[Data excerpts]

※

Path2Models BMID000000142643: Arginine and proline metabolism
Organism: Nostoc sp. (strain ATCC 29411 / PCC 7524)
35 reactions and 29 genes.
The model assigns no subsystems; reactions are grouped by the KEGG pathway of their KEGG reaction. Arrows are two-way because the pipeline did not curate directions.

reaction | equation | compartment | EC | gene rule | PMID
MNXR782_i: 2-(Nomega-L-arginino)succinate arginine-lyase (fumarate-forming) | L-argininium(1+) + fumarate(2-) <-> (N(omega)-L-arginino)succinate(1-) | intracellular | 4.3.2.1 | Nos7524_4859 | -
MNXR783_i: L-Citrulline:L-aspartate ligase (AMP-forming) | H(+) + diphosphate(3-) + AMP + (N(omega)-L-arginino)succinate(1-) <-> L-citrulline zwitterion + ATP + L-aspartate(1-) | intracellular | 6.3.4.5 | Nos7524_0207 | -
MNXR3940_i: Carbamoyl-phosphate:L-ornithine carbamoyltransferase | H(+) + L-citrulline zwitterion + phosphate <-> L-ornithinium(1+) + carbamoyl phosphate(2-) | intracellular | 2.1.3.3 | Nos7524_2597 | -
MNXR33559_i: N2-Acetyl-L-ornithine:L-glutamate N-acetyltransferase | L-ornithinium(1+) + N-acetyl-L-glutamate(2-) <-> N(2)-acetyl-L-ornithine zwitterion + L-glutamate | intracellular | 2.3.1.35 | Nos7524_2293 | -
MNXR437_i: N2-Acetyl-L-ornithine amidohydrolase | H2O + N(2)-acetyl-L-ornithine zwitterion <-> L-ornithinium(1+) + acetate | intracellular | 3.5.1.14, 3.5.1.16 | Nos7524_2293 | -
MNXR32818_i: L-glutamate:NAD+ oxidoreductase (deaminating) | H2O + NAD(+) + L-glutamate <-> H(+) + NADH(2-) + NH4(+) + 2-oxoglutarate | intracellular | 1.4.1.2, 1.4.1.3, 1.4.1.4 | Nos7524_0769 or Nos7524_3500 or Nos7524_4807 | -
MNXR33333_i: L-Glutamate:NADP+ oxidoreductase (deaminating) | H2O + NADP(+) + L-glutamate <-> H(+) + NH4(+) + 2-oxoglutarate + NADPH | intracellular | 1.4.1.13, 1.4.1.2, 1.4.1.3, 1.4.1.4 | Nos7524_0769 or Nos7524_3500 or Nos7524_4807 | -
MNXR59766_i: L-erythro-4-hydroxyglutamate:2-oxoglutarate aminotransferase | 2-oxoglutarate + 4-hydroxy-L-glutamate(1-) <-> L-glutamate + D-4-hydroxy-2-oxoglutarate | intracellular | 2.6.1.1, 2.6.1.23 | Nos7524_4807 | -
MNXR56317_i: D-4-Hydroxy-2-oxoglutarate glyoxylate-lyase | pyruvate + glyoxylate <-> D-4-hydroxy-2-oxoglutarate | intracellular | 4.1.1.3, 4.1.2.14, 4.1.3.16 | Nos7524_0229 | -
MNXR59767_i: D-Aspartate:2-oxoglutarate aminotransferase | 4-hydroxy-L-glutamate(1-) + oxaloacetate <-> D-4-hydroxy-2-oxoglutarate + D-aspartate(1-) | intracellular | 2.6.1.21 | Nos7524_4807 | -
MNXR32767_i: L-Glutamate:ammonia ligase (ADP-forming) | H(+) + L-glutamine zwitterion + ADP + phosphate <-> NH4(+) + ATP + L-glutamate | intracellular | 6.3.1.2 | Nos7524_4137 or Nos7524_1031 or Nos7524_4536 | -
MNXR32746_i: L-Glutamine amidohydrolase | H2O + L-glutamine zwitterion <-> NH4(+) + L-glutamate | intracellular | 1.4.1.13, 1.4.7.1, 3.5.1.2, 3.5.1.38, 4.3.3.6, 6.3.5.4, 6.3.5.5 | Nos7524_1031 or Nos7524_4536 or Nos7524_4137 | -
MNXR32068_i: (S)-1-pyrroline-5-carboxylate:NAD+ oxidoreductase | 2 H2O + (S)-1-pyrroline-5-carboxylate + NAD(+) <-> H(+) + NADH(2-) + L-glutamate | intracellular | 1.5.1.-, 1.5.1.12 | Nos7524_4187 | -
MNXR32829_i: (S)-1-pyrroline-5-carboxylate:NADP+ oxidoreductase | 2 H2O + (S)-1-pyrroline-5-carboxylate + NADP(+) <-> H(+) + NADPH + L-glutamate | intracellular | 1.5.1.12 | Nos7524_4187 | -
MNXR30582_i: acetyl-CoA:L-glutamate N-acetyltransferase | H(+) + CoA + N-acetyl-L-glutamate(2-) <-> acetyl-CoA(4-) + L-glutamate | intracellular | 2.1.4.1, 2.3.1.1 | Nos7524_0682 or Nos7524_2293 | -
MNXR32297_i: L-Glutamate 5-semialdehyde:NAD+ oxidoreductase | H2O + L-glutamic 5-semialdehyde zwitterion + NAD(+) <-> 2 H(+) + NADH(2-) + L-glutamate | intracellular | 1.5.1.12 | Nos7524_4187 | -
MNXR32778_i: ATP:L-glutamate 5-phosphotransferase | ATP + L-glutamate <-> L-gamma-glutamyl phosphate(2-) + ADP | intracellular | 2.7.2.11 | Nos7524_4374 | -
MNXR2454_i: L-glutamate-5-semialdehyde:NADP+ 5-oxidoreductase (phosphorylating) | H(+) + L-gamma-glutamyl phosphate(2-) + NADPH <-> L-glutamic 5-semialdehyde zwitterion + NADP(+) + phosphate | intracellular | 1.2.1.41 | Nos7524_0672 or Nos7524_4766 | -
MNXR571_i: N-acetyl-L-glutamate-5-semialdehyde:NADP+ 5-oxidoreductase (phosphrylating) | H(+) + N-acetyl-L-gamma-glutamyl phosphate(3-) + NADPH <-> 2-acetamido-5-oxopentanoate + NADP(+) + phosphate | intracellular | 1.2.1.38 | Nos7524_5145 or Nos7524_5222 | -
MNXR55820_i: L-Proline:NADP+ 5-oxidoreductase | 2 H(+) + (S)-1-pyrroline-5-carboxylate + NADPH <-> L-proline + NADP(+) | intracellular | 1.5.1.2 | Nos7524_3453 or Nos7524_4187 | -
MNXR3012_i: trans-4-Hydroxy-L-proline:NADP+ 5-oxidoreductase | H(+) + H(+) + NADPH + 1-pyrroline-3-hydroxy-5-carboxylate <-> NADP(+) + trans-4-hydroxy-L-proline zwitterion | intracellular | 1.5.1.12, 1.5.1.2 | Nos7524_3453 | -
MNXR3011_i: trans-4-Hydroxy-L-proline:NAD+ 5-oxidoreductase | H(+) + H(+) + NADH(2-) + 1-pyrroline-3-hydroxy-5-carboxylate <-> NAD(+) + trans-4-hydroxy-L-proline zwitterion | intracellular | 1.5.1.12, 1.5.1.2 | Nos7524_3453 | -
MNXR59472_i: trans-4-Hydroxy-L-proline:(acceptor) oxidoreductase | H(+) + FADH2 + 1-pyrroline-3-hydroxy-5-carboxylate <-> trans-4-hydroxy-L-proline zwitterion + FAD | intracellular | 1.5.-.-, 1.5.1.12, 1.5.99.8 | Nos7524_3453 | -
MNXR4062_i: L-Proline:NAD+ 5-oxidoreductase | H(+) + H(+) + NADH(2-) + (S)-1-pyrroline-5-carboxylate <-> L-proline + NAD(+) | intracellular | 1.5.1.2, 1.5.99.8 | Nos7524_3453 or Nos7524_4187 | -
MNXR26532_i: L-1-Pyrroline-3-hydroxy-5-carboxylate:NAD+ oxidoreductase | 2 H2O + NAD(+) + 1-pyrroline-3-hydroxy-5-carboxylate <-> H(+) + NADH(2-) + 4-hydroxy-L-glutamate(1-) | intracellular | 1.5.1.-, 1.5.1.12 | Nos7524_4187 | -
MNXR26535_i: L-1-Pyrroline-3-hydroxy-5-carboxylate:NADP+ oxidoreductase | 2 H2O + NADP(+) + 1-pyrroline-3-hydroxy-5-carboxylate <-> H(+) + 4-hydroxy-L-glutamate(1-) + NADPH | intracellular | 1.5.1.12 | Nos7524_4187 | -
MNXR54919_i: L-erythro-4-Hydroxyglutamate:NAD+ oxidoreductase | H2O + L-4-hydroxyglutamate semialdehyde + NAD(+) <-> 2 H(+) + NADH(2-) + 4-hydroxy-L-glutamate(1-) | intracellular | 1.5.1.12, 1.5.99.8 | Nos7524_4187 | -
MNXR56693_i: L-proline:(acceptor) oxidoreductase | H(+) + AH2 + (S)-1-pyrroline-5-carboxylate <-> L-proline + an oxidized electron acceptor | intracellular | 1.5.99.8 | Nos7524_4187 or Nos7524_3453 | -
MNXR59113_i: R00135 | H2O + a peptide <-> L-proline + a peptide | intracellular | 3.4.11.5 | Nos7524_5062 | -
MNXR5297_i: Urea amidohydrolase | 2 H(+) + urea + H2O <-> CO(2) + 2 NH4(+) | intracellular | 3.5.1.5 | Nos7524_1594 or Nos7524_1595 or Nos7524_1597 | -
MNXR778_i: L-arginine carboxy-lyase (agmatine-forming) | H(+) + L-argininium(1+) <-> CO(2) + agmatinium(2+) | intracellular | 4.1.1.19 | Nos7524_3355 | -
MNXR558_i: Agmatine amidinohydrolase | H2O + agmatinium(2+) <-> urea + putrescine | intracellular | 3.5.3.11 | Nos7524_3257 | -
MNXR55041_i: 4-Guanidinobutanamide amidohydrolase | H2O + 4-guanidiniumylbutanamide(1+) <-> 4-guanidinobutanoic acid zwitterion + NH4(+) | intracellular | 3.5.1.4 | Nos7524_3348 | -
MNXR382_i: ATP:N-acetyl-L-glutamate 5-phosphotransferase | ATP + N-acetyl-L-glutamate(2-) <-> N-acetyl-L-gamma-glutamyl phosphate(3-) + ADP | intracellular | 2.7.2.8 | Nos7524_0783 | -
MNXR6028_i: Creatinine amidohydrolase | creatinine + H2O <-> creatine zwitterion | intracellular | 3.5.2.10 | Nos7524_0765 or Nos7524_2436 | -

Genes: Nos7524_1594, Nos7524_1595, Nos7524_1597, Nos7524_0207, Nos7524_4859, Nos7524_0769, Nos7524_3500, Nos7524_4807, Nos7524_4137, Nos7524_1031, Nos7524_4536, Nos7524_4187, Nos7524_2597, Nos7524_0682, Nos7524_2293, Nos7524_0783, Nos7524_5145, Nos7524_5222, Nos7524_3453, Nos7524_5062, Nos7524_0229, Nos7524_3348, Nos7524_3355, Nos7524_3257, Nos7524_4374, Nos7524_0672, Nos7524_4766, Nos7524_0765, Nos7524_2436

※

The required output is the stretch of entries above from the line containing "MNXR437_i: N2-Acetyl-L-ornithine amidohydrolase" through the line containing "MNXR32068_i: (S)-1-pyrroline-5-carboxylate:NAD+ oxidoreductase", reproduced exactly.

▸ **SOLUTION FOR THIS PROBLEM**
MNXR437_i: N2-Acetyl-L-ornithine amidohydrolase | H2O + N(2)-acetyl-L-ornithine zwitterion <-> L-ornithinium(1+) + acetate | intracellular | 3.5.1.14, 3.5.1.16 | Nos7524_2293 | -
MNXR32818_i: L-glutamate:NAD+ oxidoreductase (deaminating) | H2O + NAD(+) + L-glutamate <-> H(+) + NADH(2-) + NH4(+) + 2-oxoglutarate | intracellular | 1.4.1.2, 1.4.1.3, 1.4.1.4 | Nos7524_0769 or Nos7524_3500 or Nos7524_4807 | -
MNXR33333_i: L-Glutamate:NADP+ oxidoreductase (deaminating) | H2O + NADP(+) + L-glutamate <-> H(+) + NH4(+) + 2-oxoglutarate + NADPH | intracellular | 1.4.1.13, 1.4.1.2, 1.4.1.3, 1.4.1.4 | Nos7524_0769 or Nos7524_3500 or Nos7524_4807 | -
MNXR59766_i: L-erythro-4-hydroxyglutamate:2-oxoglutarate aminotransferase | 2-oxoglutarate + 4-hydroxy-L-glutamate(1-) <-> L-glutamate + D-4-hydroxy-2-oxoglutarate | intracellular | 2.6.1.1, 2.6.1.23 | Nos7524_4807 | -
MNXR56317_i: D-4-Hydroxy-2-oxoglutarate glyoxylate-lyase | pyruvate + glyoxylate <-> D-4-hydroxy-2-oxoglutarate | intracellular | 4.1.1.3, 4.1.2.14, 4.1.3.16 | Nos7524_0229 | -
MNXR59767_i: D-Aspartate:2-oxoglutarate aminotransferase | 4-hydroxy-L-glutamate(1-) + oxaloacetate <-> D-4-hydroxy-2-oxoglutarate + D-aspartate(1-) | intracellular | 2.6.1.21 | Nos7524_4807 | -
MNXR32767_i: L-Glutamate:ammonia ligase (ADP-forming) | H(+) + L-glutamine zwitterion + ADP + phosphate <-> NH4(+) + ATP + L-glutamate | intracellular | 6.3.1.2 | Nos7524_4137 or Nos7524_1031 or Nos7524_4536 | -
MNXR32746_i: L-Glutamine amidohydrolase | H2O + L-glutamine zwitterion <-> NH4(+) + L-glutamate | intracellular | 1.4.1.13, 1.4.7.1, 3.5.1.2, 3.5.1.38, 4.3.3.6, 6.3.5.4, 6.3.5.5 | Nos7524_1031 or Nos7524_4536 or Nos7524_4137 | -
MNXR32068_i: (S)-1-pyrroline-5-carboxylate:NAD+ oxidoreductase | 2 H2O + (S)-1-pyrroline-5-carboxylate + NAD(+) <-> H(+) + NADH(2-) + L-glutamate | intracellular | 1.5.1.-, 1.5.1.12 | Nos7524_4187 | -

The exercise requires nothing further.